Safety and Efficacy Study of Single Doses of TT-034 in Patients With Chronic Hepatitis C

This study is currently recruiting participants. (see Contacts and Locations)
Verified April 2014 by Tacere Therapeutics, Inc.
Sponsor:
Information provided by (Responsible Party):
Tacere Therapeutics, Inc.
ClinicalTrials.gov Identifier:
NCT01899092
First received: July 8, 2013
Last updated: April 14, 2014
Last verified: April 2014
  Purpose

The study is a first in man, dose escalation study that will measure the safety and efficacy of TT-034 in the treatment of patients with chronic hepatitis C. The study is divided into 5 dose levels. Subjects will be given a single dose delivered by IV infusion. The subjects will be monitored and the data analyzed. After a set time, between 6 and 10 weeks depending on the dose level, the next set of subjects will be dosed. The study drug is a gene therapy treatment that produces molecules that destroy the Hepatitis C virus (HCV) in infected cells. Once the study drug is given, it cannot be withdrawn. Additionally, once an individual receives a dose, he or she will not be able to receive a second dose, but will remain eligible to receive most other HCV treatments.

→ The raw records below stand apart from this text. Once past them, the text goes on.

# Cardiolipin Biosynthesis CL(16:0/18:2(9Z,12Z)/18:1(8Z)/16:0) (SMP0206543)

Organism: Homo sapiens
Category: Metabolic

## Reactions among these elements
1. Dihydroxyacetone phosphate + NADH => Glycerol 3-phosphate + NAD; catalysed by Glycerol-3-phosphate dehydrogenase [NAD(+)], cytoplasmic (GPD1)
2. LysoPA(16:0/0:0) + Linoleoyl-CoA => PA(16:0/18:2(9Z,12Z)) + Coenzyme A; catalysed by 1-Acyl-sn-glycerol-3-phosphate acyltransferase epsilon (AGPAT5)
3. Cytidine triphosphate + PA(16:0/18:2(9Z,12Z)) => Pyrophosphate + CDP-DG(16:0/18:2(9Z,12Z)); catalysed by Phosphatidate cytidylyltransferase 2 (CDS2)
4. CDP-DG(16:0/18:2(9Z,12Z)) + Glycerol 3-phosphate => PGP(16:0/18:2(9Z,12Z)) + Cytidine monophosphate; catalysed by CDP-diacylglycerol--glycerol-3-phosphate 3-phosphatidyltransferase, mitochondrial (PGS1)

## Proteins
Glycerol-3-phosphate dehydrogenase [NAD(+)], cytoplasmic (GPD1, P21695); 1-Acyl-sn-glycerol-3-phosphate acyltransferase epsilon (AGPAT5, Q9NUQ2); Phosphatidate cytidylyltransferase 2 (CDS2, O95674); CDP-diacylglycerol--glycerol-3-phosphate 3-phosphatidyltransferase, mitochondrial (PGS1, Q32NB8); Phosphatidylglycerophosphatase and protein-tyrosine phosphatase 1 (PTPMT1, Q8WUK0); Cardiolipin synthase (CRLS1, Q9UJA2); Glycerol-3-phosphate acyltransferase

## Genes in the diagram
GPAM

## Metabolites
CDP-DG(16:0/18:2(9Z,12Z)); Coenzyme A; Cytidine monophosphate; Cytidine triphosphate; Dihydroxyacetone phosphate; Glycerol 3-phosphate; Hydrogen Ion; Linoleoyl-CoA; LysoPA(16:0/0:0); NAD; NADH; PA(16:0/18:2(9Z,12Z)); PG(16:0/16:0); PGP(16:0/18:2(9Z,12Z)); Phosphate; Pyrophosphate; Water

## Summary
Cardiolipin (CL) is an important component of the inner mitochondrial membrane where it constitutes about 20% of the total lipid composition. It is essential for the optimal function of numerous enzymes that are involved in mitochondrial energy metabolism (Wikipedia). Cardiolipin biosynthesis occurs mainly in the mitochondria, but there also exists an alternative synthesis route for CDP-diacylglycerol that takes place in the endoplasmic reticulum. This second route may supplement this pathway. All membrane-localized enzymes are coloured dark green in the image. First, dihydroxyacetone phosphate (or glycerone phosphate) from glycolysis is used by the cytosolic enzyme glycerol-3-phosphate dehydrogenase [NAD(+)] to synthesize sn-glycerol 3-phosphate. Second, the mitochondrial outer membrane enzyme glycerol-3-phosphate acyltransferase esterifies an acyl-group to the sn-1 position of sn-glycerol 3-phosphate to form 1-acyl-sn-glycerol 3-phosphate (lysophosphatidic acid or LPA). Third, the enzyme 1-acyl-sn-glycerol-3-phosphate acyltransferase converts LPA into phosphatidic acid (PA or 1,2-diacyl-sn-glycerol 3-phosphate) by esterifying an acyl-group to the sn-2 position of the glycerol backbone. PA is then transferred to the inner mitochondrial membrane to continue cardiolipin synthesis. Fourth, magnesium-dependent phosphatidate cytidylyltransferase catalyzes the conversion of PA into CDP-diacylglycerol. Fifth, CDP-diacylglycerol--glycerol-3-phosphate 3-phosphatidyltransferase synthesizes phosphatidylglycerophosphate (PGP). Sixth, phosphatidylglycerophosphatase and protein-tyrosine phosphatase dephosphorylates PGP to form phosphatidylglycerol (PG). Last, cardiolipin synthase catalyzes the synthesis of cardiolipin by transferring a phosphatidyl group from a second CDP-diacylglycerol to PG. It requires a divalent metal cation cofactor.

## References
PMID 16678169, PMID 21173190, PMID 22409430, PMID 16460752, PMID 24549054, PMID 7772607, PMID 14702039, PMID 17974005
One subsystem of Path2Models BMID000000140362, a genome-scale metabolic model of Rhodococcus sp. (strain RHA1): 11 reactions and 36 genes.
The model assigns no subsystems; reactions are grouped by the KEGG pathway of their KEGG reaction. Arrows are two-way because the pipeline did not curate directions.

1. Biotinyl-5'-AMP:apo-[carboxylase] ligase (AMP-forming), EC 6.3.4.10, 6.3.4.11, 6.3.4.15, 6.3.4.9
   H(+) + AMP + Holo-[carboxylase] <-> biotinyl-5'-AMP + Apo-[carboxylase]  (intracellular)
   Genes: RHA1_ro06293

2. biotin:CoA ligase (AMP-forming), EC 6.2.1.11, 6.3.4.10, 6.3.4.11, 6.3.4.15, 6.3.4.9
   H(+) + ATP + biotin <-> diphosphate(3-) + biotinyl-5'-AMP  (intracellular)
   Genes: RHA1_ro06293

3. 6-Carboxyhyxanoate:CoA ligase (AMP-forming), EC 6.2.1.14
   diphosphate(3-) + AMP + pimeloyl-CoA(5-) <-> CoA + pimelate(2-) + ATP  (intracellular)
   Genes: MetaCyc_GJJ1_1053_MONOMER

4. dethiobiotin:sulfur sulfurtransferase, EC 2.8.1.6
   2 H(+) + dethiobiotin(1-) + 2 S-adenosyl-L-methionine + 2 e(-) + a sulfur acceptor <-> biotin + 2 5'-deoxyadenosine + 2 L-methionine zwitterion  (intracellular)
   Genes: RHA1_ro01043

5. 7,8-Diaminononanoate:carbon-dioxide cyclo-ligase, EC 6.3.3.3
   3 H(+) + dethiobiotin(1-) + ADP + phosphate <-> 7,8-diaminononanoate cation + CO(2) + ATP  (intracellular)
   Genes: RHA1_ro01053 or MetaCyc_GJJ1_1052_MONOMER

6. 6-Carboxyhexanoyl-CoA:L-alanine C-carboxyhexanoyltransferase (decarboxylating), EC 2.3.1.47
   H(+) + L-alanine zwitterion + pimeloyl-CoA(5-) <-> 8-amino-7-oxononanoic acid zwitterion + CoA + CO(2)  (intracellular)
   Genes: RHA1_ro01054 or MetaCyc_GJJ1_1053_MONOMER

7. S-Adenosyl-L-methionine:8-amino-7-oxononanoate aminotransferase, EC 2.6.1.62
   8-amino-7-oxononanoic acid zwitterion + S-adenosyl-L-methionine <-> 7,8-diaminononanoate cation + S-adenosyl-4-methylthio-2-oxobutanoate  (intracellular)
   Genes: RHA1_ro01055 or MetaCyc_GJJ1_1054_MONOMER or MetaCyc_GJJ1_6793_MONOMER

8. RXN-11484.c, EC 2.3.1.47
   8-amino-7-oxononanoic acid zwitterion + CO(2) + holo-[acyl-carrier protein] <-> Pimelyl-[acyl-carrier protein] + L-alanine zwitterion  (intracellular)
   Genes: RHA1_ro01054

9. R04869, EC 3.4.-.-
   2 H2O + Holo-[carboxylase] <-> Biocytin + 2 a peptide  (intracellular)
   Genes: RHA1_ro11285

10. 3-hydroxyglutaryl-[acp]-methyl-ester:NADP+ oxidoreductase, EC 1.1.1.100
   H(+) + NADPH + 3-Ketoglutaryl-[acp] methyl ester <-> NADP(+) + 3-Hydroxyglutaryl-[acp] methyl ester  (intracellular)
   Genes: RHA1_ro00004 or RHA1_ro00404 or RHA1_ro01501 or RHA1_ro01621 or RHA1_ro02340 or RHA1_ro02724 or RHA1_ro02726 or RHA1_ro02735 or RHA1_ro02844 or RHA1_ro03008 or RHA1_ro03028 or RHA1_ro03213 or RHA1_ro03214 or RHA1_ro04597 or RHA1_ro04695 or RHA1_ro04900 or RHA1_ro05199 or RHA1_ro05394 or RHA1_ro07280 or RHA1_ro08448 or RHA1_ro08469 or RHA1_ro08508 or RHA1_ro08631 or RHA1_ro11023 or RHA1_ro11162 or RHA1_ro11180

11. 3-hydroxypimeloyl-[acp]-methyl-ester:NADP+ oxidoreductase, EC 1.1.1.100
   H(+) + NADPH + 3-Ketopimeloyl-[acp] methyl ester <-> NADP(+) + 3-Hydroxypimeloyl-[acp] methyl ester  (intracellular)
   Genes: RHA1_ro00004 or RHA1_ro00404 or RHA1_ro01501 or RHA1_ro01621 or RHA1_ro02340 or RHA1_ro02724 or RHA1_ro02726 or RHA1_ro02735 or RHA1_ro02844 or RHA1_ro03008 or RHA1_ro03028 or RHA1_ro03213 or RHA1_ro03214 or RHA1_ro04597 or RHA1_ro04695 or RHA1_ro04900 or RHA1_ro05199 or RHA1_ro05394 or RHA1_ro07280 or RHA1_ro08448 or RHA1_ro08469 or RHA1_ro08508 or RHA1_ro08631 or RHA1_ro11023 or RHA1_ro11162 or RHA1_ro11180

Genes: RHA1_ro06293, RHA1_ro01043, RHA1_ro01053, MetaCyc_GJJ1_1052_MONOMER, RHA1_ro01055, MetaCyc_GJJ1_1054_MONOMER, MetaCyc_GJJ1_6793_MONOMER, RHA1_ro11285, RHA1_ro01054, MetaCyc_GJJ1_1053_MONOMER, RHA1_ro00004, RHA1_ro00404, RHA1_ro01501, RHA1_ro01621, RHA1_ro02340, RHA1_ro02724, RHA1_ro02726, RHA1_ro02735, RHA1_ro02844, RHA1_ro03008, RHA1_ro03028, RHA1_ro03213, RHA1_ro03214, RHA1_ro04597, RHA1_ro04695, RHA1_ro04900, RHA1_ro05199, RHA1_ro05394, RHA1_ro07280, RHA1_ro08448, RHA1_ro08469, RHA1_ro08508, RHA1_ro08631, RHA1_ro11023, RHA1_ro11162, RHA1_ro11180

Subsystem: Biotin metabolism
reaction | equation | compartment | EC | gene rule | PMID
MNXR1835_i: Hexadecanoyl-[acyl-carrier protein]:malonyl-CoA C-acyltransferase(decarboxylating, oxoacyl- and enoyl-reducing) | H(+) + NADH(2-) + trans-Hexadec-2-enoyl-[acp] <=> NAD(+) + palmitoyl-[acyl-carrier protein] | intracellular | 1.3.1.9, 2.3.1.86 | SLG_14590 or SLG_02660 or SLG_25310 | -
MNXR36453_i: R07762 | CO(2) + 3-Oxostearoyl-[acp] + holo-[acyl-carrier protein] <=> carboxyacetyl-[acyl-carrier protein] + palmitoyl-[acyl-carrier protein] | intracellular | 2.3.1.179, 2.3.1.199, 2.3.1.41 | SLG_21240 | -
MNXR1836_i: Hexadecanoyl-[acyl-carrier protein:malonyl-CoA C-acyltransferase(decarboxylating, oxoacyl- and enoyl-reducing and thioester-hydrolysing) | H(+) + trans-Hexadec-2-enoyl-[acp] + NADPH <=> NADP(+) + palmitoyl-[acyl-carrier protein] | intracellular | 1.3.1.10, 2.3.1.85 | SLG_02660 or SLG_14590 or SLG_25310 | -
MNXR192_i: R07763 | H(+) + 3-Oxostearoyl-[acp] + NADPH <=> 3-Hydroxyoctadecanoyl-[acp] + NADP(+) | intracellular | 1.1.1.100 | SLG_18890 or SLG_20080 or SLG_21270 | -
MNXR148_i: R07764 | H2O + (2E)-Octadecenoyl-[acp] <=> 3-Hydroxyoctadecanoyl-[acp] | intracellular | 4.2.1.134 | SLG_15530 | -
MNXR190_i: (3R)-3-Hydroxypalmitoyl-[acyl-carrier-protein]:NADP+ oxidoreductase | H(+) + 3-oxopalmitoyl-[acyl-carrier protein] + NADPH <=> (3R)-3-Hydroxypalmitoyl-[acyl-carrier protein] + NADP(+) | intracellular | 1.1.1.100, 2.3.1.85, 2.3.1.86 | SLG_18890 or SLG_20080 or SLG_21270 | -
MNXR146_i: (3R)-3-Hydroxypalmitoyl-[acyl-carrier-protein] hydro-lyase | H2O + trans-Hexadec-2-enoyl-[acp] <=> (3R)-3-Hydroxypalmitoyl-[acyl-carrier protein] | intracellular | 2.3.1.85, 2.3.1.86, 4.2.1.59, 4.2.1.61 | SLG_15530 | -
MNXR188_i: (3R)-3-Hydroxytetradecanoyl-[acyl-carrier-protein]:NADP+ oxidoreductase | H(+) + 3-Oxotetradecanoyl-[acp] + NADPH <=> (3R)-3-Hydroxytetradecanoyl-[acyl-carrier protein] + NADP(+) | intracellular | 1.1.1.100, 2.3.1.85, 2.3.1.86 | SLG_18890 or SLG_20080 or SLG_21270 | -
MNXR144_i: (3R)-3-Hydroxypalmitoyl-[acyl-carrier-protein] hydro-lyase | H2O + trans-Tetradec-2-enoyl-[acp] <=> (3R)-3-Hydroxytetradecanoyl-[acyl-carrier protein] | intracellular | 2.3.1.85, 2.3.1.86, 4.2.1.59, 4.2.1.61 | SLG_15530 | -
MNXR186_i: (3R)-3-Hydroxydodecanoyl-[acyl-carrier-protein]:NADP+ oxidoreductase | H(+) + 3-Oxododecanoyl-[acp] + NADPH <=> (R)-3-Hydroxydodecanoyl-[acp] + NADP(+) | intracellular | 1.1.1.100, 2.3.1.85, 2.3.1.86 | SLG_18890 or SLG_20080 or SLG_21270 | -
MNXR142_i: (3R)-3-Hydroxybutanoyl-[acyl-carrier-protein] hydro-lyase | H2O + trans-Dodec-2-enoyl-[acp] <=> (R)-3-Hydroxydodecanoyl-[acp] | intracellular | 2.3.1.85, 2.3.1.86, 4.2.1.58, 4.2.1.59, 4.2.1.60, 4.2.1.61 | SLG_15530 | -
MNXR185_i: (3R)-3-Hydroxydecanoyl-[acyl-carrier-protein]:NADP+ oxidoreductase | H(+) + 3-Oxodecanoyl-[acp] + NADPH <=> (3R)-3-Hydroxydecanoyl-[acyl-carrier protein] + NADP(+) | intracellular | 1.1.1.100, 2.3.1.85, 2.3.1.86 | SLG_18890 or SLG_20080 or SLG_21270 | -
MNXR141_i: (3R)-3-Hydroxybutanoyl-[acyl-carrier-protein] hydro-lyase | H2O + trans-Dec-2-enoyl-[acp] <=> (3R)-3-Hydroxydecanoyl-[acyl-carrier protein] | intracellular | 2.3.1.85, 2.3.1.86, 4.2.1.58, 4.2.1.59, 4.2.1.60, 4.2.1.61 | SLG_15530 | -
MNXR196_i: (3R)-3-Hydroxyoctanoyl-[acyl-carrier-protein]:NADP+ oxidoreductase | H(+) + 3-Oxooctanoyl-[acp] + NADPH <=> (3R)-3-Hydroxyoctanoyl-[acyl-carrier protein] + NADP(+) | intracellular | 1.1.1.100, 2.3.1.85, 2.3.1.86 | SLG_18890 or SLG_20080 or SLG_21270 | -
MNXR152_i: (3R)-3-Hydroxybutanoyl-[acyl-carrier-protein] hydro-lyase | H2O + trans-Oct-2-enoyl-[acp] <=> (3R)-3-Hydroxyoctanoyl-[acyl-carrier protein] | intracellular | 2.3.1.85, 2.3.1.86, 4.2.1.58, 4.2.1.59, 4.2.1.61 | SLG_15530 | -
MNXR195_i: (3R)-3-Hydroxyhexanoyl-[acyl-carrier-protein]:NADP+ oxidoreductase | H(+) + 3-Oxohexanoyl-[acp] + NADPH <=> (R)-3-Hydroxyhexanoyl-[acp] + NADP(+) | intracellular | 1.1.1.100, 2.3.1.85, 2.3.1.86 | SLG_18890 or SLG_20080 or SLG_21270 | -
MNXR151_i: (3R)-3-Hydroxybutanoyl-[acyl-carrier-protein] hydro-lyase | H2O + trans-Hex-2-enoyl-[acp] <=> (R)-3-Hydroxyhexanoyl-[acp] | intracellular | 2.3.1.85, 2.3.1.86, 4.2.1.58, 4.2.1.59 | SLG_15530 | -
MNXR15709_i: (3R)-3-Hydroxybutanoyl-[acyl-carrier protein]:NADP+ oxidoreductase | H(+) + acetoacetyl-[acyl-carrier protein] + NADPH <=> NADP(+) + (3R)-3-Hydroxybutanoyl-[acyl-carrier protein] | intracellular | 1.1.1.100, 2.3.1.85, 2.3.1.86 | SLG_18890 or SLG_20080 or SLG_21270 | -
MNXR7646_i: (3R)-3-Hydroxybutanoyl-[acyl-carrier-protein] hydro-lyase | H2O + But-2-enoyl-[acyl-carrier protein] <=> (3R)-3-Hydroxybutanoyl-[acyl-carrier protein] | intracellular | 4.2.1.58, 4.2.1.59 | SLG_15530 | -
MNXR1832_i: Tetradecanoyl-[acyl-carrier protein]:malonyl-CoA C-acyltransferase(decarboxylating, oxoacyl- and enoyl-reducing and thioester-hydrolysing) | H(+) + trans-Tetradec-2-enoyl-[acp] + NADPH <=> NADP(+) + myristoyl-[acyl-carrier protein] | intracellular | 1.3.1.10, 2.3.1.85 | SLG_02660 or SLG_14590 or SLG_25310 | -
MNXR1831_i: Tetradecanoyl-[acyl-carrier protein]:malonyl-CoA C-acyltransferase(decarboxylating, oxoacyl- and enoyl-reducing) | H(+) + NADH(2-) + trans-Tetradec-2-enoyl-[acp] <=> myristoyl-[acyl-carrier protein] + NAD(+) | intracellular | 1.3.1.9, 2.3.1.86 | SLG_14590 or SLG_02660 or SLG_25310 | -
MNXR36129_i: Tetradecanoyl-[acyl-carrier protein]:malonyl-[acyl-carrier-protein] C-acyltransferase (decarboxylating) | CO(2) + 3-oxopalmitoyl-[acyl-carrier protein] + holo-[acyl-carrier protein] <=> carboxyacetyl-[acyl-carrier protein] + myristoyl-[acyl-carrier protein] | intracellular | 2.3.1.179, 2.3.1.180, 2.3.1.41, 2.3.1.85, 2.3.1.86 | SLG_21240 | -
MNXR36022_i: Acyl-[acyl-carrier-protein]:malonyl-[acyl-carrier-protein] C-acyltransferase (decarboxylating) | acetyl-[acyl-carrier protein] + carboxyacetyl-[acyl-carrier protein] <=> acetoacetyl-[acyl-carrier protein] + CO(2) + holo-[acyl-carrier protein] | intracellular | 2.3.1.179, 2.3.1.180, 2.3.1.41, 2.3.1.85, 2.3.1.86 | SLG_06840 or SLG_21240 | -
MNXR35617_i: acetyl-CoA:[acyl-carrier-protein] S-acetyltransferase | CoA + acetyl-[acyl-carrier protein] <=> acetyl-CoA(4-) + holo-[acyl-carrier protein] | intracellular | 2.3.1.179, 2.3.1.180, 2.3.1.38, 2.3.1.41, 2.3.1.85, 2.3.1.86 | SLG_06840 | -
MNXR54913_i: dodecanoyl-[acyl-carrier-protein]:malonyl-[acyl-carrier-protein] C-acyltransferase (decarboxylating) | CO(2) + 3-Oxotetradecanoyl-[acp] + holo-[acyl-carrier protein] <=> carboxyacetyl-[acyl-carrier protein] + a dodecanoyl-[acp] | intracellular | 2.3.1.179, 2.3.1.180, 2.3.1.41, 2.3.1.85, 2.3.1.86 | SLG_21240 | -
MNXR55308_i: Dodecanoyl-[acyl-carrier protein]:malonyl-CoA C-acyltransferase(decarboxylating, oxoacyl- and enoyl-reducing) | H(+) + NADH(2-) + trans-Dodec-2-enoyl-[acp] <=> a dodecanoyl-[acp] + NAD(+) | intracellular | 1.3.1.9, 2.3.1.86 | SLG_14590 or SLG_02660 or SLG_25310 | -
MNXR55309_i: Dodecanoyl-[acyl-carrier protein]: malonyl-CoA C-acyltransferase(decarboxylating, oxoacyl- and enoyl-reducing and thioester-hydrolysing) | H(+) + trans-Dodec-2-enoyl-[acp] + NADPH <=> NADP(+) + a dodecanoyl-[acp] | intracellular | 1.3.1.10, 2.3.1.85 | SLG_02660 or SLG_14590 or SLG_25310 | -
MNXR1826_i: Decanoyl-[acyl-carrier protein]:malonyl-CoA C-acyltransferase(decarboxylating, oxoacyl- and enoyl-reducing and thioester-hydrolysing) | H(+) + trans-Dec-2-enoyl-[acp] + NADPH <=> decanoyl-[acyl-carrier protein] + NADP(+) | intracellular | 1.3.1.10, 2.3.1.85 | SLG_02660 or SLG_14590 or SLG_25310 | -
MNXR1825_i: Decanoyl-[acyl-carrier protein]:malonyl-CoA C-acyltransferase(decarboxylating, oxoacyl- and enoyl-reducing) | H(+) + NADH(2-) + trans-Dec-2-enoyl-[acp] <=> decanoyl-[acyl-carrier protein] + NAD(+) | intracellular | 1.3.1.9, 2.3.1.86 | SLG_14590 or SLG_02660 or SLG_25310 | -
MNXR36128_i: Decanoyl-[acyl-carrier protein]:malonyl-[acyl-carrier-protein] C-acyltransferase (decarboxylating) | CO(2) + 3-Oxododecanoyl-[acp] + holo-[acyl-carrier protein] <=> decanoyl-[acyl-carrier protein] + carboxyacetyl-[acyl-carrier protein] | intracellular | 2.3.1.179, 2.3.1.180, 2.3.1.41, 2.3.1.85, 2.3.1.86 | SLG_21240 | -
MNXR36127_i: Octanoyl-[acyl-carrier protein]:malonyl-[acyl-carrier-protein] C-acyltransferase (decarboxylating) | CO(2) + 3-Oxodecanoyl-[acp] + holo-[acyl-carrier protein] <=> carboxyacetyl-[acyl-carrier protein] + octanoyl-[acyl-carrier protein] | intracellular | 2.3.1.179, 2.3.1.180, 2.3.1.41, 2.3.1.85, 2.3.1.86 | SLG_21240 | -
MNXR36126_i: hexanoyl-[acyl-carrier protein]:malonyl-[acyl-carrier-protein] C-acyltransferase (decarboxylating) | CO(2) + 3-Oxooctanoyl-[acp] + holo-[acyl-carrier protein] <=> carboxyacetyl-[acyl-carrier protein] + Hexanoyl-[acp] | intracellular | 2.3.1.179, 2.3.1.180, 2.3.1.41, 2.3.1.85, 2.3.1.86 | SLG_21240 | -
MNXR1845_i: Hexanoyl-[acyl-carrier protein]:malonyl-CoA C-acyltransferase(decarboxylating, oxoacyl- and enoyl-reducing) | H(+) + NADH(2-) + trans-Hex-2-enoyl-[acp] <=> Hexanoyl-[acp] + NAD(+) | intracellular | 1.3.1.9, 2.3.1.86 | SLG_14590 or SLG_02660 or SLG_25310 | -
MNXR1846_i: Hexanoyl-[acyl-carrier protein]:oxoacyl- and enoyl-reducing and thioester-hydrolysing) | H(+) + trans-Hex-2-enoyl-[acp] + NADPH <=> Hexanoyl-[acp] + NADP(+) | intracellular | 1.3.1.10, 2.3.1.85 | SLG_02660 or SLG_14590 or SLG_25310 | -
MNXR1848_i: Octanoyl-[acyl-carrier protein]:malonyl-CoA C-acyltransferase(decarboxylating, oxoacyl- and enoyl-reducing and thioester-hydrolysing) | H(+) + trans-Oct-2-enoyl-[acp] + NADPH <=> NADP(+) + octanoyl-[acyl-carrier protein] | intracellular | 1.3.1.10, 2.3.1.85 | SLG_02660 or SLG_14590 or SLG_25310 | -
MNXR1844_i: Butyryl-[acyl-carrier protein]:malonyl-CoA C-acyltransferase(decarboxylating, oxoacyl- and enoyl-reducing and thioester-hydrolysing) | H(+) + But-2-enoyl-[acyl-carrier protein] + NADPH <=> Butyryl-[acp] + NADP(+) | intracellular | 1.3.1.10 | SLG_02660 or SLG_14590 or SLG_25310 | -
MNXR1843_i: Butyryl-[acyl-carrier protein]:malonyl-CoA C-acyltransferase(decarboxylating, oxoacyl- and enoyl-reducing) | H(+) + NADH(2-) + But-2-enoyl-[acyl-carrier protein] <=> Butyryl-[acp] + NAD(+) | intracellular | 1.3.1.9, 2.3.1.86 | SLG_14590 or SLG_02660 or SLG_25310 | -
MNXR36125_i: butyryl-[acyl-carrier protein]:malonyl-[acyl-carrier-protein] C-acyltransferase (decarboxylating) | CO(2) + 3-Oxohexanoyl-[acp] + holo-[acyl-carrier protein] <=> carboxyacetyl-[acyl-carrier protein] + Butyryl-[acp] | intracellular | 2.3.1.179, 2.3.1.180, 2.3.1.41, 2.3.1.85, 2.3.1.86 | SLG_21240 | -
MNXR35619_i: Malonyl-CoA:[acyl-carrier-protein] S-malonyltransferase | CoA + carboxyacetyl-[acyl-carrier protein] <=> malonyl-CoA(5-) + holo-[acyl-carrier protein] | intracellular | 2.3.1.0, 2.3.1.39, 2.3.1.85, 2.3.1.86 | SLG_21290 | -
MNXR358_i: Acetyl-CoA:carbon-dioxide ligase (ADP-forming) | H(+) + malonyl-CoA(5-) + ADP + phosphate <=> acetyl-CoA(4-) + ATP + bicarbonate | intracellular | 6.4.1.2 | SLG_06510 or SLG_06520 or SLG_13680 or SLG_16270 or SLG_16280 or SLG_17810 | -
MNXR1847_i: Octanoyl-[acyl-carrier protein]:malonyl-CoA C-acyltransferase(decarboxylating, oxoacyl- and enoyl-reducing) | H(+) + NADH(2-) + trans-Oct-2-enoyl-[acp] <=> NAD(+) + octanoyl-[acyl-carrier protein] | intracellular | 1.3.1.9, 2.3.1.86 | SLG_14590 or SLG_02660 or SLG_25310 | -
MNXR1839_i: R07765 | H(+) + NADH(2-) + (2E)-Octadecenoyl-[acp] <=> Octadecanoyl-[acyl-carrier protein] + NAD(+) | intracellular | 1.3.1.93 | SLG_02660 or SLG_25310 or SLG_14590 | -
MNXR2003_i: Palmitate:CoA ligase (AMP-forming) | diphosphate(3-) + AMP + palmitoyl-CoA <=> palmitate + CoA + ATP | intracellular | 6.2.1.12, 6.2.1.3 | SLG_01560 or SLG_32960 or MetaCyc_GI2Q_157_MONOMER or MetaCyc_GI2Q_772_MONOMER or MetaCyc_GI2Q_2190_MONOMER or MetaCyc_GI2Q_2286_MONOMER or MetaCyc_GI2Q_3344_MONOMER or MetaCyc_GI2Q_3549_MONOMER | -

Condition Intervention Phase
Hepatitis C
Drug: TT-034
Phase 1
Phase 2

Study Type: Interventional
Study Design: Endpoint Classification: Safety/Efficacy Study
Intervention Model: Single Group Assignment
Masking: Open Label
Primary Purpose: Treatment
Official Title: A Phase I,II Open-Label Dose Escalation Study to Evaluate the Safety and Efficacy of Single Doses of TT-034 for Subjects With Chronic Hepatitis C (CHC) Infection

Resource links provided by NLM:


Further study details as provided by Tacere Therapeutics, Inc.:

Primary Outcome Measures:
  • The primary objective is to assess the safety and tolerability of single escalating doses of TT-034 administered IV as a single infusion to subjects with CHC. [ Time Frame: 6 months ] [ Designated as safety issue: Yes ]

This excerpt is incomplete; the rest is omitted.